Sakit Scabies Pada Manusia: Penyebab, Gejala, Dan Cara Penanganan Efektif

Table of Contents
Sakit Scabies Pada Manusia: Penyebab, Gejala, Dan Cara Penanganan Efektif

INFOLABMED.COM - Scabies, atau yang sering dikenal sebagai kudis, adalah penyakit kulit yang disebabkan oleh infestasi tungau mikroskopis bernama *Sarcoptes scabiei*. Penyakit ini sangat menular dan dapat menyebabkan ketidaknyamanan yang signifikan serta masalah kesehatan jangka panjang jika tidak ditangani dengan benar.

Pemahaman mendalam mengenai penyebab, gejala, dan cara penanganannya sangat penting untuk mencegah penyebaran dan mengatasi infeksi.

Memahami scabies bukan hanya sekadar mengetahui tentang rasa gatal yang luar biasa. Penyakit ini adalah kondisi medis yang memerlukan perhatian dan penanganan tepat dari profesional kesehatan.

Mengabaikan gejala scabies dapat berujung pada komplikasi yang lebih serius, seperti infeksi bakteri sekunder akibat garukan.

Apa Itu Scabies dan Bagaimana Penularannya?

Scabies adalah kondisi kulit yang disebabkan oleh tungau *Sarcoptes scabiei* betina yang hidup di bawah permukaan kulit. Tungau ini menggali terowongan di dalam lapisan terluar kulit (stratum korneum) untuk bertelur dan berkembang biak.

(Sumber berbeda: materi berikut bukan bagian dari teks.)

Organism: Homo sapiens
Source: Harmonizome dataset LINCS L1000 CMAP CRISPR Knockout Consensus Signatures
Set type: gene perturbation
Association: gene-gene associations by differential expression of gene A following perturbation of gene B
Measurement: gene expression by L1000 assay

Increased expression (249):
RNF167, XIC, GPM6B, CXCL13, STK10, COG7, RAD23B, ANXA6, MMP12, GANAB, SLC5A6, TARP, ZNF652, CSTA, PRDX2, PBX1, XPO7, SMARCD2, ACP5, MAGEA3, IGFBP2, MPHOSPH8, DNAJC7, CCDC47, PTPRZ1,
TRAPPC3, PSMD3, COL4A5, CSRP3, MAN1C1, IMPDH2, ROBO1, DHTKD1, AKAP12, SORD, PRPF19, NUCKS1, OLFM4, PDAP1, NES, DLST, GPM6A, CXCL12, RCAN1, PRMT1, RARRES1, NRN1, COPS7A, ARL4A, LSM5,
WDR7, CHN1, DPYD, SFRP1, CBR3, EDNRB, JARID2, TMEM100, TMEM255A, TRMT2B, KAT7, LAMP3, PHB2, ACP3, NPIPB3, LYST, ELAPOR1, MAGI2, ITK, PDIA3, CAPZB, NID1, PRKAR1A, SEMA3C, ALDH9A1,
PCGF2, CLCA2, ECHDC2, ALCAM, TRIB2, COPA, IRS2, PHACTR4, BASP1, NR2F1, LARS1, PIP5K1A, IKBKE, HIRA, TBX3, NCKAP1L, CCNF, LTF, MPPED2, ACOT7, PRF1, NR2F2, FUS, TFAP2C, ZFYVE9,
MTHFD1, PDE4B, OSBPL10, KCNN4, MEPCE, PLAT, DET1, WDR82, CNR1, BCL6, TNC, MMP9, DIO2, CCL19, SLC22A4, KMO, PACSIN2, PTGES, SLC6A8, CCL18, MID1, SLC4A1, HDAC6, GRB7, TRIM29,
NEFH, AMZ2, LMNB1, KRT5, BCHE, RUNX3, COL7A1, ENO2, GREB1, EIF4B, MSX1, RSL1D1, IGF1, OLFM1, S100B, KRT13, SELL, DIAPH2, PCYOX1L, SMC1A, SHCBP1, CSRP2, ACP2, ZDHHC6, PIR,
ADARB1, MTMR4, TUBB2A, G6PD, RBM23, TNFAIP2, MAVS, RNF144A, DRC9, ADGRA2, FTO, CD40, RBM8A, DSTYK, AOX1, C1orf115, RETREG3, AQP9, ZKSCAN1, EDNRA, GOLGA8A, LYPD3, PTCH1, AQP3, FGR,
FBL, B3GNT1, SLC25A6, TNKS2, SNCAIP, CLIC2, COCH, SEMA4C, ADAM12, LINC00623, NDRG3, NLGN4X, SOBP, SEPTIN9, ST6GALNAC2, TCN1, SIDT2, CLASRP, ZNF337, SLC6A15, TMT1A, GYPC, ADAM19, XK, MAGEA12,
ALDH1A2, CH25H, LRCH3, TYRP1, GSDME, SRSF1, MLANA, ZNF266, CHRDL1, RNF187, ABCG2, FABP7, BTN3A2, HLA-DOB, TRIM58, RFC2, PITPNC1, DCPS, AMMECR1, OCRL, FZD3, WFDC1, TMEM45A, PIK3CD, SRPRA,
SLC15A2, CRABP1, PBX3, JADE1, TATDN2, ENTPD1, MAFB, HNMT, PIK3C2B, SLC39A1, PGAP3, FBXL12, CHD9, PRKCA, RRM1, PIP, COL4A6, STON1, FKBP10, PHC1, CDC20, SNCA, TRIM14, FLNA

Decreased expression (249):
MAP7, TM4SF1, RPS4Y1, F2RL1, CTSZ, INHBA, MYO6, CD9, SPINK1, PLAAT3, HSPA1A, SLC38A1, FST, ATF3, BGN, SH3TC1, KRT19, TPSAB1, VTCN1, CHAC1, FN1, EMP1, TPD52L1, BMP2, LGALS4,
NINJ2, HOPX, ANXA4, CNPY3, ASPN, PLK2, EPS8L2, DYNLL1, AMDHD2, POSTN, H1-2, FTH1, CA2, CPB1, COMP, AKR1C3, MALL, IPO13, H2AC6, STC2, RNF128, FXYD2, NNMT, CKS2, TFPI2,
ELN, PTP4A3, RGCC, ARHGAP29, CRIP1, CTSV, EVI2A, KLK5, QPCT, NAMPT, HPN, CD55, THBS4, TMEM126B, GOLT1B, GPX3, HEBP2, POLR2D, AOC1, PERP, MMP1, AREG, AHR, AK1, PLAAT4,
ABCC3, TFF2, HTRA1, IFIT1, CXCL2, DPP4, FGG, THBS2, LAMP5, MGLL, RBM47, GADD45A, BEX4, SIK1, CCN2, SPINK2, DAPK1, GRK2, PRSS3, BTF3P11, EIF1AY, EFNA1, GSTM3, GLRX, PGGHG,
MRPL13, CLIC5, NECTIN3, JUP, SCGB2A1, KDM5D, LCN2, PDZK1, NRIP3, LRRC15, PTP4A1, ANGPTL4, DDX21, ZDHHC11, S100A10, ISG15, PKP2, GULP1, FBXO2, SIRT3, LGR4, CDKN1A, MAN2A1, SKIC2, CYBA,
PTK2B, EPCAM, DOCK9, STEAP1, TUBA4A, NPY, DHCR24, TMEM70, KRT16, P3H2, MARCKSL1, CDA, KRAS, GOT1, CRYAB, PDCD10, LEPROT, TTC39A, ACSL4, SPINT1, GTF2A2, APOA2, CYB5A, FLNB, MGAT4B,
CXCL8, INHBB, PCLAF, RIDA, CCNG2, PSMA6, LSR, ALDH1A1, AMIGO2, FGB, GATA6, PXDN, MICAL2, TXNDC9, WTAP, COL5A2, CTNND1, CLEC2B, DSTN, TIMP3, IFI6, DUSP6, BID, DNAJB2, GNG11,
NID2, E2F2, AAMDC, RAB25, MYRF, CLDN1, SCGB1D2, CRYZ, AHSG, SDC4, FOLR1, SLC38A2, TOB1, MPC2, LMNA, UBE2L6, RAB40B, PTS, CHI3L1, MIR22HG, SNAP25, AKR1C2, CST6, KLF6, H2BC12,
ADAM9, HSD17B2, MLLT3, CTSE, AKR1C1, PHACTR2, GPR37, TNFAIP6, MRPS30, RHOD, COX7A2, SEMA3B, AFP, ELOC, ALB, SCGN, CAPZA2, CDK7, RIT1, MDK, ZNF281, G0S2, ICAM2, PTTG1IP, EPB41L4B,
MCM2, POLR2L, CILP, HSPG2, NTM, AGT, SELENOW, MYC, TSPAN13, ADM, GAB2, TESC, RAMP1, PLS1, LDOC1, IER5, TMBIM1, VNN1, LAMB1, MSLN, TIPARP, ST14, LMO3, SLC3A1

Set: APOBEC3H
Link: https://ncbi.nlm.nih.gov/gene/164668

Siklus hidup tungau ini, mulai dari telur hingga dewasa, berlangsung selama beberapa minggu. Infestasi ini tidak hanya terjadi pada manusia tetapi juga bisa menyerang hewan, meskipun jenis tungau yang menyerang hewan umumnya berbeda.

Penularan scabies utamanya terjadi melalui kontak kulit-ke-kulit yang erat dan berkepanjangan dengan orang yang terinfeksi. Ini bisa terjadi melalui pelukan, bergandengan tangan, atau aktivitas seksual.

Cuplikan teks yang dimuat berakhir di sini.